Но так как девочку никакими силами нельзя было заставить уйти от деда или полакомиться чем-нибудь, не отдав ему первому большей доли угощения, старушке пришлось угостить сначала его. Они подкрепились и вместе со всеми обитателями гостиницы поспешили в пустую конюшню, где стоял раек и где при свете нескольких свечей, налепленных на подвешенный к потолку обруч, должно было состояться представление.

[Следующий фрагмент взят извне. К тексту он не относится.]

Organism: Homo sapiens
Source: miEAA, NPInter precursor

microRNAs (2):
- hsa-mir-30c-1
- hsa-mir-1260b

microRNA set: ZNF829
Organism: Homo sapiens
Source: miEAA, NPInter precursor

microRNAs (3):
- hsa-mir-107
- hsa-mir-29c
- hsa-mir-6838

microRNA set: NONHSAG040945
Organism: Homo sapiens
Source: Gene Ontology annotations
Aspect: molecular function
Evidence codes: IBA biological aspect of ancestor; IDA direct assay; IEA electronic annotation; ISS sequence or structural similarity

Genes annotated directly (1):
- LIAS (lipoic acid synthetase): enables, IDA PMID:36281303; IEA; ISS; IBA

GO term: lipoate synthase activity
Catalysis of the reaction: [[Fe-S] cluster scaffold protein carrying a second [4Fe-4S]2+ cluster] + N(6)-octanoyl-L-lysyl-[protein] + 2 oxidized [2Fe-2S]-[ferredoxin] + 2 S-adenosyl-L-methionine + 4 H+ = [[Fe-S] cluster scaffold protein] + N(6)-[(R)-dihydrolipoyl]-L-lysyl-[protein] + 4 Fe3+ + 2 hydrogen sulfide + 2 5'-deoxyadenosine + 2 L-methionine + 2 reduced [2Fe-2S]-[ferredoxin].
Identifier: GO:0016992
Synonyms: lipoic acid synthase
Parent terms: is a sulfurtransferase activity
Organism: Homo sapiens
Source: KEA3, Cheng.KSIN library
Content: kinase-substrate interactions compiled by Cheng and colleagues

Substrates (36):
BCL3, CSDE1, CTTN, DAXX, EIF4B, FUBP1, HDAC4, HDAC5, HDAC7, MAGEA6, MDFI, MDM4, NAP1L1, NFATC4, OTUD7B, PIM1, PINX1, PPP1R13L, PRKAA2, PRKCD, PTPN3, RAP1A, RIPK3, RPA2, RUVBL2,
RXRA, SNRNP70, SRSF4, SUMO4, TDP2, TRIM28, TRIP10, UBE2L3, UBE2N, UHMK1, ZAP70

Kinase: MAP3K7 (mitogen-activated protein kinase kinase kinase 7)
Organism: Homo sapiens
Source: Harmonizome
Disease- or phenotype-causing gene mutations for heritable human diseases or phenotypes curated from biomedical publications

prolidase deficiency: PEPD
saccharopinuria: AASS
iminoglycinuria, digenic: SLC36A2, SLC6A19, SLC6A20
{dystonia-1, modifier of}: TOR1A
c syndrome: CD96
  C syndrome is a rare multiple congenital anomaly/intellectual disability syndrome characterized by trigonocephaly and metopic suture synostosis, dysmorphic facial features, short neck, skeletal anomalies, and variable intellectual disability. (Orphanet Rare Disease Ontology, Orphanet_1308)
lathosterolosis: SC5D
  Lathosterolosis is an extremely rare inborn error of sterol biosynthesis characterized by facial dysmorphism, congenital anomalies (including limb and kidney anomalies), failure to thrive, developmental delay and liver disease. (Orphanet Rare Disease Ontology, Orphanet_46059)
enterokinase deficiency: TMPRSS15
primrose syndrome: ZBTB20
lowe syndrome: OCRL
emberger syndrome: GATA2
  Deafness - lymphedema - leukemia is a very rare, serious syndromic genetic disorder characterized by primary lymphedema, immunodeficiency, and hematological disorders. (Orphanet Rare Disease Ontology, Orphanet_3226)
wolfram syndrome: WFS1
  A genetic disease that is characterized by diabetes mellitus, optic atrophy, and deafness as well as various other possible disorders and has_material_basis_in autosomal recessive inheritance of homozygous or compound heterozygous mutation in the gene encoding wolframin (WFS1). (Human Disease Ontology, DOID_10632)
mannosidosis, beta: MANBA
abcd syndrome: EDNRB
  An autosomal recessive disease that is characterized by albinism, black lock, cell migration disorder of the neurocytes of the gut and sensorineural deafness and has_material_basis_in a mutation in the endothelin B receptor gene (EDNRB). (Human Disease Ontology, DOID_0050600)
glutathioninuria: GGT1
cranioosteoarthropathy: HPGD
  Cranio-osteoarthropathy (COA) is a form of primary hypertrophic osteoarthropathy (see this term) characterized by delayed closure of the cranial sutures and fontanels, digital clubbing, arthropathy, and periostosis. (Orphanet Rare Disease Ontology, Orphanet_1525)
cole disease: ENPP1
bamforth-lazarus syndrome: FOXE1
  OMIM mapping confirmed by DO. [SN]. (Human Disease Ontology, DOID_0050655)
argininemia: ARG1
  An urea cycle disorder that involves arginase deficiency resulting in elevated levels of plasma arginine. (Human Disease Ontology, DOID_9278)
fibrochondrogenesis 2: COL11A2
andersen syndrome: KCNJ2
  A long QY syndrome that has_material_basis_in autosomal dominant inheritance of a mutation in the KCNJ2 gene which disrupts the rhythm of the heart's lower chambers (ventricular arrhythmia) and results_in an unusually small lower jaw (micrognathia), low-set ears, and an abnormal curvature of the fingers called clinodactyly. (Human Disease Ontology, DOID_0050434)
agnathia-otocephaly complex: PRRX1
anisomastia: ANMA
pycnodysostosis: CTSK
  An osteochondrodysplasia that has_material_basis_in a mutation in the CTSK gene which results_in dwarfism, brittle bones, osteopetrosis, shortening of the distal phalanges. (Human Disease Ontology, DOID_0080038)
alazami syndrome: LARP7
{pseudoxanthoma elasticum, modifier of severity of}: XYLT1, XYLT2
pendred syndrome: SLC26A4
  Pendred syndrome (PDS) is a clinically variable genetic disorder characterized by bilateral sensorineural hearing loss and euthyroid goiter. (Orphanet Rare Disease Ontology, Orphanet_705)
ovarioleukodystrophy: EIF2B2, EIF2B4, EIF2B5
caffey disease: COL1A1
  A bone inflammation disease that causes bone changes, soft tissue swelling and irritability in infants. The disease has been associated with COL1A1 gene. It has_symptom soft-tissue swelling, has_symptom bone lesions, and has_symptom irritability. (Human Disease Ontology, DOID_4257)
[?hyperproglucagonemia]: GCG
riddle syndrome: RNF168

Collection: OMIM Gene-Disease Associations
# STAT5A

Organism: Homo sapiens
Source: Enrichr library Enrichr Submissions TF-Gene Coocurrence
Set type: genes that most often occur with a transcription factor in gene lists submitted by users
Resource: http://amp.pharm.mssm.edu/Enrichr

Genes (299):
SRC JAK1 IRS2 XBP1 ID3 AHR PML DNPEP HHAT FKBP5 TAP2 PIM1 MVP STAT6 SMAD7 PDPK1 TNF NDRG1 STING1 PDE4B UBA7 RUNX1 ACTN1 BTG1 LGALS3
PLAU RGS2 ANXA2 PTP4A3 AHNAK CD82 PIK3CD STAT3 B2M FERMT3 PIK3R1 SOCS2 IL1R1 CEBPA TRAF3 PRKCB C3 CTSC ATF3 PRNP IGFBP4 TGM2 ETS1 PTGS2 NFKB1
KLF2 CEBPB ID2 VEGFA STAT1 TXNIP MYC NR3C1 FOSL1 MAP3K8 CTDSP2 CCND2 CAV1 PPP1R15A NFKB2 CTSH PLEK JAK3 IER3 NR4A1 FOXO3 PRG2 IFIT3 FOSL2 ZFP36L1
SLC40A1 LGALS9 CCND1 TNFRSF14 SMAD3 PRKCD TIMP1 CLU CFLAR IKBKE STAT2 CD40 NFKBIA JUN GATA2 CXCL2 IRF7 GBP2 HCK SDC4 SOCS3 SPP1 ARHGEF2 DUSP6 PARP14
PKN1 REL CCN2 EGFR DDR2 AURKB CXCL8 MYH9 TGFBI CAPG EGR2 CD14 CEBPD KLF6 IRF8 HMOX1 PHLDB1 RUNX3 CD83 NIBAN1 POLR1G IFIH1 ABCA1 IKZF1 STAT4
CSF1R BCL3 EGR1 G0S2 STAT5B CXCL1 FTH1 TFRC RAC2 DUSP5 NAMPT STOM LCP1 ANXA1 ADGRE5 DDIT4 GSN PRDM1 DUSP1 PXDN CSTB TIMP3 LYN CCL2 TAP1
FOXO1 GDF15 IFITM1 SPI1 ISG20 VIM ACSL1 GADD45B BCL6 PDGFRB SERPINE1 DPYSL2 NFKBIZ RIGI PDGFB NFIL3 APOE SLC15A3 IFITM3 FANCA SGK1 PLPP3 IL1B THBS1 TGFBR3
S100A4 BCL2 MT2A CCL5 HSPB1 TNS1 MYB SRGN VDR RXRA MGLL ISG15 TAGLN2 TNFRSF1B IL15RA CXCR4 SLC1A5 LAPTM5 PRKCSH FN1 MRTFA HOOK2 LEF1 ZEB2 DLC1
LSP1 FCGRT BST2 SYK EPAS1 LITAF NFATC1 KIT BTG2 TNFRSF9 CTSS CORO1A IFIT2 ETS2 ARPC1B CDKN1A JUND PTGER4 PPARG CD274 SREBF1 VSIG2 CDH1 IFI35 FASN
TRAF1 FAS INPP5D HOOK1 KLF4 RARA LGALS1 IL6 LRIG1 FYN FOS PSMB9 RELB SLC7A5 TSC22D3 PFKFB3 LIF COL1A1 BIRC3 PSMB8 TGFB1 ITGB2 IL6ST RASSF5 ITGA5
BCL2L1 PTPN1 RELA GAS7 MAFF ZFP36 TNIP1 SOD2 CD74 TNFAIP2 NOTCH1 NCOA3 EFNA2 SLC2A3 JAK2 S100A10 IRF5 TNFSF10 PLAUR SIRPA IFNGR2 NUPR1 BHLHE40 ID1 ARHGDIB
IRF4 SOCS1 TNFAIP3 TGFBR2 CAVIN1 GADD45A TINAGL1 GYPC JUNB CXCL10 CSF1 HIF1A ITM2C LMNA PTPN6 IRF1 SOX4 CCND3 CD44 ICAM1 LGALS3BP TNC IL7R SERPINB8
# X-linked agammaglobulinemia

Organism: Homo sapiens
Source: Rat Genome Database disease ontology annotations
Evidence codes: EXP inferred from experiment; IAGP association of genotype and phenotype; IMP mutant phenotype; ISS sequence or structural similarity

An agammaglobulinemia that is that has material basis in a mutation in the Bruton's tyrosine kinase (BTK) gene on the X chromosome resulting in X-linked agammaglobulinemia type 1, which is an immunodeficiency characterized by the failure to produce mature B lymphocytes, and associated with a failure of Ig heavy chain rearrangement.

Genes annotated directly (2):
- BTK (Bruton tyrosine kinase): EXP from CTD PMID:41033468; IAGP from ClinVar; IAGP from OMIM; 33 more | ameliorates, IMP PMID:15142874; IMP PMID:20574453
- PIK3R1 (phosphoinositide-3-kinase regulatory subunit 1): ISS from MouseDO

Further genes annotated to more specific terms (1):
SH3KBP1

Identifier: DOID:14179
Synonyms: agammaglobulinemia, Bruton tyrosine kinase; agammaglobulinemia, BTK; AGAMMAGLOBULINEMIA, X-LINKED, TYPE 1; Agammaglobulinemia, X-Linked, Type I; AGMX1; Bruton's agammaglobulinaemia
Parent terms: is a X-linked recessive disease; is a agammaglobulinemia
Child terms with annotated genes: immunodeficiency 61 (1)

И вот наш мизантроп, мистер Томас Кодлин, надудевшись на губной гармонике до полной потери сил, стал по правую сторону от пестрого занавеса, скрывающего кукольника, засунул руки в карманы и приготовился отвечать на вопросы и замечания Панча, прикидываясь, что его связывают с этой личностью теснейшие приятельские отношения, что нет границ его вере в своего закадычного друга, который наслаждается жизнью в этой храмине и в любое время и при любых обстоятельствах сохраняет столь пленительную веселость и бойкость ума. Мистер Кодлин исполнял свою роль с видом человека, приготовившегося ко всему самому худшему и полностью положившегося на волю судьбы, что не мешало ему после каждой своей, хотя бы и мимоходом брошенной реплики медленно обводить глазами публику и с особенным вниманием присматриваться к хозяину и хозяйке, проверяя, какое впечатление производит спектакль на них, ибо это могло иметь немаловажные последствия в смысле ужина.
Но мистер Кодлин беспокоился напрасно: публика горячо аплодировала актерам, а щедрость, с какой поступали добровольные взносы, еще больше свидетельствовала о всеобщем восторге. Чаще и громче всех смеялся старик. Голоса Нелл совсем не было слышно, — она, бедняжка, склонилась к деду на плечо и так крепко уснула, что все его попытки разбудить ее и убедить повеселиться вместе с ним ни к чему не привели.
Ужин был очень вкусный; но она и есть не могла от усталости, и все-таки продолжала сидеть рядом со стариком, дожидаясь, когда его можно будет увести спать и поцеловать на ночь. А он, не чувствуя ни ее забот, ни ее тревоги, с блуждающей улыбкой восторженно ловил каждое слово своих новых друзей и согласился уйти наверх лишь тогда, когда те, громко зевая, отправились спать.
Деду и внучке отвели на ночь чердак, перегороженный пополам, но они и этому были рады. Старик долго не мог уснуть и попросил Нелл посидеть рядом с ним, как она сиживала раньше. Девочка сейчас же откликнулась на его зов и не отходила от него до тех пор, пока он не забылся сном.
В ее уголке чердака было крохотное слуховое оконце, и она подошла к нему, дивясь царившей вокруг тишине. Старая церковь, могилы, освещенные луной, перешептывающиеся между собой деревья — все это навевало на нее множество мыслей. А потом она закрыла окно и, сев на кровать, задумалась о том, что ждет их впереди.
Денег у нее осталось немного — совсем немного. Скоро они кончатся, и им придется просить милостыню. Есть, правда, один золотой, и может настать время, когда его ценность возрастет для них во сто крат. Золотой этот лучше припрятать, оставить про черный день, когда надеяться уже будет не на что.
И она зашила золотую монету в платье, успокоившись, легла в постель и уснула глубоким сном.